§ **The problem**: Since the entries below must stay intact, return each one exactly.

***

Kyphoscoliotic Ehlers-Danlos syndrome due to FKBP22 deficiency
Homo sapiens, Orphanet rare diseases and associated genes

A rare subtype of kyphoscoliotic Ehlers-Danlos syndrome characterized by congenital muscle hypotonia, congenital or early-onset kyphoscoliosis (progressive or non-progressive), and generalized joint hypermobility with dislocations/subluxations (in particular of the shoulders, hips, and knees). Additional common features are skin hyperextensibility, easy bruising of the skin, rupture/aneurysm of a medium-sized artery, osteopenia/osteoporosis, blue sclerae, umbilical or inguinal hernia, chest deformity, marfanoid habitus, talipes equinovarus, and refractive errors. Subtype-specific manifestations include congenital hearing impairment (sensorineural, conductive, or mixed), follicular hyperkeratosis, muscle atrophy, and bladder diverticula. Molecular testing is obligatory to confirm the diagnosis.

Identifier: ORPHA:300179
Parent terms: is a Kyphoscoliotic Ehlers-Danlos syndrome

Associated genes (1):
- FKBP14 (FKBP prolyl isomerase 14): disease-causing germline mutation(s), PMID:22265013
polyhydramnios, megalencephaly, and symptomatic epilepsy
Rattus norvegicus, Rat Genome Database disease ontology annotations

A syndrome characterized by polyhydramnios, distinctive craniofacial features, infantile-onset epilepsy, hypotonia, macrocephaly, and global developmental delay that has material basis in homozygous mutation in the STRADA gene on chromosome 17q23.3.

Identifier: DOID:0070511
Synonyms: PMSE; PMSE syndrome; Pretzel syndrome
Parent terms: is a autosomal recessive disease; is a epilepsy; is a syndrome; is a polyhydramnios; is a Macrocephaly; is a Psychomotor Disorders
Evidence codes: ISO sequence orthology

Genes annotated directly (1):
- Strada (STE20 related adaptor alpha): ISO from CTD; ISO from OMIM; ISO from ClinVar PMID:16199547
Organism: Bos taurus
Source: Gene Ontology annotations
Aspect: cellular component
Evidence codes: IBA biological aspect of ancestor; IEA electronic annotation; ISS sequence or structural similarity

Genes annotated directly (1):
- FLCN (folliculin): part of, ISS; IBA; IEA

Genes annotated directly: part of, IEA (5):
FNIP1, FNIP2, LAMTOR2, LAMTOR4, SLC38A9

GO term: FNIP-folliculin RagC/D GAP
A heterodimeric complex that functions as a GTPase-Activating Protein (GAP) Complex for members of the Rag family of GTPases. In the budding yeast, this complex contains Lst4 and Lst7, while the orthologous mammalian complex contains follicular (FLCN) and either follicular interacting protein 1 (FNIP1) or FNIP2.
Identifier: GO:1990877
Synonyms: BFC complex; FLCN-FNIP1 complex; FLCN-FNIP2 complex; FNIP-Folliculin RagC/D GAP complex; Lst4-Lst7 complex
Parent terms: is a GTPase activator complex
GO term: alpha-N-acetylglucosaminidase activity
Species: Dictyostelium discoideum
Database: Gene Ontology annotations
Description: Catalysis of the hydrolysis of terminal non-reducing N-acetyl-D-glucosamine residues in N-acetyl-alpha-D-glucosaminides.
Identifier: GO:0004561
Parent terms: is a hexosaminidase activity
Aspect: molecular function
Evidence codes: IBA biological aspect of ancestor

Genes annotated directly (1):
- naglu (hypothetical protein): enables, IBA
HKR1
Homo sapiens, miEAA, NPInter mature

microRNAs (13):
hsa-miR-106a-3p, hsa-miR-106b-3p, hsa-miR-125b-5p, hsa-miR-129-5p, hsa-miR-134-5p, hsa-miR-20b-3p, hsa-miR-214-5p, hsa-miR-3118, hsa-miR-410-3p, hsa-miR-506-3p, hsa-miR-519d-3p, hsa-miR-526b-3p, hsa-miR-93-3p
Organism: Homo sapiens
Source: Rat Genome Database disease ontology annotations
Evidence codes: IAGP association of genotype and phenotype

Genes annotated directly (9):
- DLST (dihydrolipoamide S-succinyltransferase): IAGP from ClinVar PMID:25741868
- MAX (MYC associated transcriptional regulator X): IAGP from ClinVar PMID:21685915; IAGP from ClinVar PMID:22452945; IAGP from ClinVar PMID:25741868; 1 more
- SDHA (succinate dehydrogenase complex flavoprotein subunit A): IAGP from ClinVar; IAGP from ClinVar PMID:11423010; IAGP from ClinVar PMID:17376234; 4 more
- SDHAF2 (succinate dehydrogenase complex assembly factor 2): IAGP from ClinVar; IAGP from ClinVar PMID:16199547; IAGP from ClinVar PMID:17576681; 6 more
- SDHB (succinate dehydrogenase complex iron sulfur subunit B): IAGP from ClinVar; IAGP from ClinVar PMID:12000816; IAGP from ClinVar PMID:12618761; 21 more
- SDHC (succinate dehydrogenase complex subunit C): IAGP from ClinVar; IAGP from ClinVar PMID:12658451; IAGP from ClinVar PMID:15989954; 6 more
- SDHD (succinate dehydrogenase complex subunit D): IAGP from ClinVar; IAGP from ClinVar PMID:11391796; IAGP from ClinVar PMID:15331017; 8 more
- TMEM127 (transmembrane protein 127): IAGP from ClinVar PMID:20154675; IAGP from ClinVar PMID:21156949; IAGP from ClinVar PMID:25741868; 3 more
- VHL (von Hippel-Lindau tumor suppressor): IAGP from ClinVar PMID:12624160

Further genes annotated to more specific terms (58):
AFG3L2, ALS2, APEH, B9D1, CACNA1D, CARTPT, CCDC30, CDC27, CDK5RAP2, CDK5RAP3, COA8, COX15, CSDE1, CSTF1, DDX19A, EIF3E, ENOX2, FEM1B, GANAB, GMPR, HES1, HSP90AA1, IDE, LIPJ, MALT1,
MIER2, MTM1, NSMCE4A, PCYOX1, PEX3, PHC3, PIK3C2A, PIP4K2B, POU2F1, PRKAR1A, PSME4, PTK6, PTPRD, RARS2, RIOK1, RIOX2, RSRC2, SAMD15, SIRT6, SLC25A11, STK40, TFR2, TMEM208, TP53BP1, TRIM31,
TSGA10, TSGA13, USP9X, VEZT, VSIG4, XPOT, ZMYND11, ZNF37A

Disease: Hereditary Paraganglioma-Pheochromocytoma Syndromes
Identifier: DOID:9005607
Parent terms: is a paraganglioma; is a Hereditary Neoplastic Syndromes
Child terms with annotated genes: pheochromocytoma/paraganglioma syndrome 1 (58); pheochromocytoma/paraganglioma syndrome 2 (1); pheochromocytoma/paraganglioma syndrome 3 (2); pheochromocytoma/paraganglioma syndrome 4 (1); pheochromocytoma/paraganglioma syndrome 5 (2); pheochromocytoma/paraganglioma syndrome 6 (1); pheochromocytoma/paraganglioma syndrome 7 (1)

***

§ **Answer below**:
Kyphoscoliotic Ehlers-Danlos syndrome due to FKBP22 deficiency
Homo sapiens, Orphanet rare diseases and associated genes

A rare subtype of kyphoscoliotic Ehlers-Danlos syndrome characterized by congenital muscle hypotonia, congenital or early-onset kyphoscoliosis (progressive or non-progressive), and generalized joint hypermobility with dislocations/subluxations (in particular of the shoulders, hips, and knees). Additional common features are skin hyperextensibility, easy bruising of the skin, rupture/aneurysm of a medium-sized artery, osteopenia/osteoporosis, blue sclerae, umbilical or inguinal hernia, chest deformity, marfanoid habitus, talipes equinovarus, and refractive errors. Subtype-specific manifestations include congenital hearing impairment (sensorineural, conductive, or mixed), follicular hyperkeratosis, muscle atrophy, and bladder diverticula. Molecular testing is obligatory to confirm the diagnosis.

Identifier: ORPHA:300179
Parent terms: is a Kyphoscoliotic Ehlers-Danlos syndrome

Associated genes (1):
- FKBP14 (FKBP prolyl isomerase 14): disease-causing germline mutation(s), PMID:22265013
polyhydramnios, megalencephaly, and symptomatic epilepsy
Rattus norvegicus, Rat Genome Database disease ontology annotations

A syndrome characterized by polyhydramnios, distinctive craniofacial features, infantile-onset epilepsy, hypotonia, macrocephaly, and global developmental delay that has material basis in homozygous mutation in the STRADA gene on chromosome 17q23.3.

Identifier: DOID:0070511
Synonyms: PMSE; PMSE syndrome; Pretzel syndrome
Parent terms: is a autosomal recessive disease; is a epilepsy; is a syndrome; is a polyhydramnios; is a Macrocephaly; is a Psychomotor Disorders
Evidence codes: ISO sequence orthology

Genes annotated directly (1):
- Strada (STE20 related adaptor alpha): ISO from CTD; ISO from OMIM; ISO from ClinVar PMID:16199547
Organism: Bos taurus
Source: Gene Ontology annotations
Aspect: cellular component
Evidence codes: IBA biological aspect of ancestor; IEA electronic annotation; ISS sequence or structural similarity

Genes annotated directly (1):
- FLCN (folliculin): part of, ISS; IBA; IEA

Genes annotated directly: part of, IEA (5):
FNIP1, FNIP2, LAMTOR2, LAMTOR4, SLC38A9

GO term: FNIP-folliculin RagC/D GAP
A heterodimeric complex that functions as a GTPase-Activating Protein (GAP) Complex for members of the Rag family of GTPases. In the budding yeast, this complex contains Lst4 and Lst7, while the orthologous mammalian complex contains follicular (FLCN) and either follicular interacting protein 1 (FNIP1) or FNIP2.
Identifier: GO:1990877
Synonyms: BFC complex; FLCN-FNIP1 complex; FLCN-FNIP2 complex; FNIP-Folliculin RagC/D GAP complex; Lst4-Lst7 complex
Parent terms: is a GTPase activator complex
GO term: alpha-N-acetylglucosaminidase activity
Species: Dictyostelium discoideum
Database: Gene Ontology annotations
Description: Catalysis of the hydrolysis of terminal non-reducing N-acetyl-D-glucosamine residues in N-acetyl-alpha-D-glucosaminides.
Identifier: GO:0004561
Parent terms: is a hexosaminidase activity
Aspect: molecular function
Evidence codes: IBA biological aspect of ancestor

Genes annotated directly (1):
- naglu (hypothetical protein): enables, IBA
HKR1
Homo sapiens, miEAA, NPInter mature

microRNAs (13):
hsa-miR-106a-3p, hsa-miR-106b-3p, hsa-miR-125b-5p, hsa-miR-129-5p, hsa-miR-134-5p, hsa-miR-20b-3p, hsa-miR-214-5p, hsa-miR-3118, hsa-miR-410-3p, hsa-miR-506-3p, hsa-miR-519d-3p, hsa-miR-526b-3p, hsa-miR-93-3p
Organism: Homo sapiens
Source: Rat Genome Database disease ontology annotations
Evidence codes: IAGP association of genotype and phenotype

Genes annotated directly (9):
- DLST (dihydrolipoamide S-succinyltransferase): IAGP from ClinVar PMID:25741868
- MAX (MYC associated transcriptional regulator X): IAGP from ClinVar PMID:21685915; IAGP from ClinVar PMID:22452945; IAGP from ClinVar PMID:25741868; 1 more
- SDHA (succinate dehydrogenase complex flavoprotein subunit A): IAGP from ClinVar; IAGP from ClinVar PMID:11423010; IAGP from ClinVar PMID:17376234; 4 more
- SDHAF2 (succinate dehydrogenase complex assembly factor 2): IAGP from ClinVar; IAGP from ClinVar PMID:16199547; IAGP from ClinVar PMID:17576681; 6 more
- SDHB (succinate dehydrogenase complex iron sulfur subunit B): IAGP from ClinVar; IAGP from ClinVar PMID:12000816; IAGP from ClinVar PMID:12618761; 21 more
- SDHC (succinate dehydrogenase complex subunit C): IAGP from ClinVar; IAGP from ClinVar PMID:12658451; IAGP from ClinVar PMID:15989954; 6 more
- SDHD (succinate dehydrogenase complex subunit D): IAGP from ClinVar; IAGP from ClinVar PMID:11391796; IAGP from ClinVar PMID:15331017; 8 more
- TMEM127 (transmembrane protein 127): IAGP from ClinVar PMID:20154675; IAGP from ClinVar PMID:21156949; IAGP from ClinVar PMID:25741868; 3 more
- VHL (von Hippel-Lindau tumor suppressor): IAGP from ClinVar PMID:12624160

Further genes annotated to more specific terms (58):
AFG3L2, ALS2, APEH, B9D1, CACNA1D, CARTPT, CCDC30, CDC27, CDK5RAP2, CDK5RAP3, COA8, COX15, CSDE1, CSTF1, DDX19A, EIF3E, ENOX2, FEM1B, GANAB, GMPR, HES1, HSP90AA1, IDE, LIPJ, MALT1,
MIER2, MTM1, NSMCE4A, PCYOX1, PEX3, PHC3, PIK3C2A, PIP4K2B, POU2F1, PRKAR1A, PSME4, PTK6, PTPRD, RARS2, RIOK1, RIOX2, RSRC2, SAMD15, SIRT6, SLC25A11, STK40, TFR2, TMEM208, TP53BP1, TRIM31,
TSGA10, TSGA13, USP9X, VEZT, VSIG4, XPOT, ZMYND11, ZNF37A

Disease: Hereditary Paraganglioma-Pheochromocytoma Syndromes
Identifier: DOID:9005607
Parent terms: is a paraganglioma; is a Hereditary Neoplastic Syndromes
Child terms with annotated genes: pheochromocytoma/paraganglioma syndrome 1 (58); pheochromocytoma/paraganglioma syndrome 2 (1); pheochromocytoma/paraganglioma syndrome 3 (2); pheochromocytoma/paraganglioma syndrome 4 (1); pheochromocytoma/paraganglioma syndrome 5 (2); pheochromocytoma/paraganglioma syndrome 6 (1); pheochromocytoma/paraganglioma syndrome 7 (1)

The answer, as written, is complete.